** Dataset records **
Relations of Homo sapiens PRKG2 in curated interaction databases, through Pathway Commons

PRKG2 interacts with CDKL5 (IntAct/BioGRID) [PMID 23602568]; FBXO25 (BioGRID) [PMID 23940030]; HSP90AA1 (BioGRID) [PMID 22939624]; HSP90AB1 (IntAct) [PMID 22939624]; LASP1 (HPRD) [PMID 12571245]; MYLK (BioGRID/HPRD) [PMID 6547441]; NEDD4 (BioGRID) [PMID 19953087]; NPHP3 (IntAct/BioGRID) [PMID 27173435]; PDE9A (IntAct/BioGRID) [PMID 27173435]; PKM (IntAct) [PMID 24606918]; PLCB3 (HPRD) [PMID 11278298]; PTS (HPRD) [PMID 10531334]; TRAF3 (BioGRID) [PMID 34745083]; UNC119 (IntAct/BioGRID) [PMID 26186194, 28514442, 33961781]; WDR77 (BioGRID) [PMID 23755100].
Organism: Homo sapiens
Source: DGIdb

Targets (4):
- SSTR1 (somatostatin receptor 1): agonist; GuideToPharmacology, TTD, TdgClinicalTrial
- SSTR5 (somatostatin receptor 5): agonist; CIViC, GuideToPharmacology, TTD, TdgClinicalTrial
- SSTR2 (somatostatin receptor 2): agonist; GuideToPharmacology, TTD, TdgClinicalTrial
- SSTR3 (somatostatin receptor 3): agonist; GuideToPharmacology, TTD, TdgClinicalTrial

Compound: PASIREOTIDE
Organism: Mus musculus
Source: Alliance of Genome Resources disease annotations
Evidence codes: IEA electronic annotation; TAS traceable author statement

Associated genes (1):
- Hsd17b3: implicated, TAS (Hsd17b3<tm1.2Mpo>) PMID:32190925 | implicated via orthology, IEA based on HSD17B3 (Hsa)

Further genes annotated to more specific terms (1):
Hsd17b4

Disease: 17-beta hydroxysteroid dehydrogenase 3 deficiency
A pseudohermaphroditism characterized by undermasculinization in males including hypoplastic-to-normal internal genitalia with female external genitalia and the absence of a prostate, impaired testicular synthesis of testosterone resulting in insufficient formation of dihydrotestosterone during fetal development and resulting in pseudohermaphroditism in males that has material basis in homozygous or compound heterozygous mutation of the HSD17B3 gene on chromosome 9q22.
Identifier: DOID:0112248
Synonyms: 17-alpha ketosteroid reductase deficiency of testis; 17-beta-hydroxysteroid dehydrogenase deficiency; 17-Beta Hydroxysteroid Dehydrogenase III Deficiency; 17-Hydroxysteroid Dehydrogenase Deficiency; 17-ketoreductase deficiency; 17-ketosteroidreductase deficiency
Parent terms: is a autosomal recessive disease; is a gynecomastia; is a steroid inherited metabolic disorder; is a pseudohermaphroditism; is a 46, XY Disorders of Sex Development
Child terms with annotated genes: D-bifunctional protein deficiency (1)
dGTP
Homo sapiens, Harmonizome dataset HMDB Metabolites of Enzymes

A purine 2'-deoxyribonucleoside 5'-triphosphate having guanine as the nucleobase. (Chemical Entities of Biological Interest Ontology, CHEBI_16497)

Link: http://www.hmdb.ca/metabolites/HMDB01440
Set type: metabolite
Association: protein-metabolite associations by manual literature curation
Measurement: association by literature curation

Genes (33):
POLE3 NME2 POLM NME6 PRIM1 PKLR POLD2 POLQ POLK POLD1 MYBBP1A UCK2 ITPA POLE2 POLD3 NME3 POLH NME4 UCK1 POLI POLB POLE4 POLE UCKL1 PKM
POLA1 NME1 NME7 NME5 POLL PRIM2 POLG REV3L
# Irf7 (interferon regulatory factor 7)

Organism: Mus musculus
Source: TransmiR v3, literature

Repressed microRNAs (1):
- mmu-mir-375: colonic epithelial cells, Luciferase reporter assay; PMID 36336986
# ZBTB8B (zinc finger and BTB domain containing 8B)

Organism: Homo sapiens
Source: ChEA3 tissue library, brain
Content: genes co-expressed with the factor in samples of this tissue

Co-expressed genes (300):
SLFN12L, KCNK6, IKZF3, KLRD1, HNRNPA1P54, RP11-307A17.2, TRIM72, TRIM73, ZC3H11D, CHST12, TNFRSF9, TCAF2, TMEM236, ZNF793, TOGARAM2, CFAP69, PDE6A, REXO1L1P, KIR3DX1, HCAR1, GALR1, HELB, CA5A, HTN1, OLA1P3,
TMEM212, NIBAN3, RDH16, SAG, KYNU, NCMAP, KCNE4, IYD, GGT6, SPN, ZNF26, SEC14L6, TCF23, LINC02898, CCDC122, CYP3A5, LRRC74B, SLC35A3, C4orf36, CTCFL, FBXO48, SACK1F, MYLK3, RP11-10O17.1, RP5-1000K24.2,
ARHGAP15, CYP1A2, WTIP, SPTLC3, SPATA6L, ADGRF1, PARP15, CYSLTR1, ANKLE1, RASEF, USHBP1, C5AR2, ACSM2A, AC156455.2, RP1-76C18.1, AKR1B15, F2RL3, DENND2C, TPH2, SLC9A4, SCIN, PRRG4, C4BPB, RP11-153M7.3, ZNF891,
NXNL2, EYS, TMEM154, CYP4F8, GLB1L3, SH2D3A, HSD17B2, NUGGC, LDHAL6CP, C2CD3, PKD1L2, ZNF471, SHISAL2A, PTGIR, PCDHA4, CRX, ASB3, ZNF556, PCDHB1, POTEC, ZBTB8A, AMD1P4, ALPK1, EFCAB3, RP11-15G8.1,
POU2AF1, GADL1, WDPCP, SLC25A45, CNKSR3, MDM4, C2orf81, MTO1, FCAR, TRAPPC3L, DELEC1, GABPB2, TMEM182, PGBD4, NANOG, RP11-286N22.8, MARVELD3, ADH4, ZNF554, KLRK1, ZNF506, SERPINA10, GSTO2, UGT2A1, KCNA7,
MRPS17P1, GBP4, ZNF713, CLN5, CLN3, CA5B, UGT1A1, TNRC6B, ACOT11, MPV17L, CTC-281F24.3, NLRP12, RP11-749H20.3, ATP8B3, TMEM105, TSLIG3C, CSPG4P12, SLC30A2, SULT1B1, HTRA4, RP1-296G17.3, METTL21A, OPHN1, RP11-386I23.1, AL023806.1,
FAM110D, FRK, PIGR, CCDC150, ZNF665, LRRC57, CASP14, CYB5R5, TRA2A, NPFFR1, CCDC125, ADAMTSL3, ZNF969P, AC008072.1, TRIM38, RPS6KA5, CFAP251, GYG2P1, ORC6, GCNT3, RNF125, WHAMMP3, ZNF383, AP002962.1, HLA-DQA1,
DAAM1, CASP10, TSPAN10, MARCKSL1P2, SRGAP1, HAMP, LCLAT1, TBC1D32, SFXN2, FAM228B, ZNF716, RP11-455G16.1, IL12RB1, ANKS4B, POLR2J3, MCOLN3, ATP10B, HTN3, INTU, GSG1, CCDC38, RP11-484L7.2, C1orf167, ASTN2, ZNF814,
RP11-536C10.3, AP003068.18, XPNPEP3, SLC22A25, KCNJ5, FBXO15, ANKRD10, ZNF774, ADGRE2, GUSBP3, CRACR2A, ZNF101, ZNF431, ACSM2B, KLF8, OTUD6A, FCRL5, RILPL2, CFAP54, GCSAML, ZNF562, FOXL2NB, SHISA9, SULT2A1, EPPIN,
FAM221A, FCN1, TIGD1, RP11-551L14.4, ACKR2, FMO5, MMS22L, SFT2D2, C6orf132, TLCD2, VWA5B1, TOR1AIP2, PTBP2, ZNF121, ZNF70, CCL28, FAM241A, MEIOC, SLC7A9, HERC2P8, TMPRSS4, AC073065.3, YWHAQP5, ANKRD36C, C16orf54,
ZNF587, CIROZ, CABP4, CTD-2206N4.4, CPN2, INTS6, REL, RP11-124L9.2, ZNF785, C15orf40, AICDA, FCRL2, RP11-568K15.1, PDE4C, CTD-2554C21.2, PLIN5, CEP43, HPSE, GIPR, TMEM78, TECRL, HERC2P5, PSMD10P2, MZB1, SLC5A1,
MIPOL1, MTRFR, ZNF835, ZNF557, ZNF66, DYNAP, FRG1HP, PCDHA9, CTD-2311M21.2, NOPCHAP1, PROM2, ZNF674, ZC3H12D, MEFV, XAF1, USP8, MORC4, RP11-484L7.1, OR7D2, KIAA2012, CCDC200, NECTIN4, TPTEP1, ABCA9, SLC25A16
# Unfavorable prognostic genes in Testicular Germ Cell Tumor (TCGA)

Organism: Homo sapiens
Source: Human Protein Atlas

Genes (15):
- BST2 (bone marrow stromal cell antigen 2): (potential, p 6.45e-4)
- LITAF (lipopolysaccharide induced TNF factor): (potential, p 4.73e-4)
- RNASE6 (ribonuclease A family member 6): (potential, p 8.51e-4)
- TBC1D2 (TBC1 domain family member 2): (potential, p 6.19e-4)
- TMEM150B (transmembrane protein 150B): (potential, p 6.55e-4)
- SIGLEC1 (sialic acid binding Ig like lectin 1): (potential, p 1.24e-4)
- TRBV3-1 (T cell receptor beta variable 3-1): (potential, p 7.21e-4)
- TBXAS1 (thromboxane A synthase 1): (potential, p 8.03e-4)
- CSF1R (colony stimulating factor 1 receptor): (potential, p 5.12e-4)
- ENSG00000274944: (potential, p 2.23e-4)
- CSF3R (colony stimulating factor 3 receptor): (potential, p 2.26e-4)
- VSIR (V-set immunoregulatory receptor): (potential, p 5.12e-4)
- IL27 (interleukin 27): (potential, p 5.85e-4)
- AIF1 (allograft inflammatory factor 1): (potential, p 4.53e-4)
- CD300E (CD300e molecule): (potential, p 3.54e-4)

** About this task **
Work out how many lines in the material contain the string "stimulating", then write that number and nothing more.

** Expected output **
2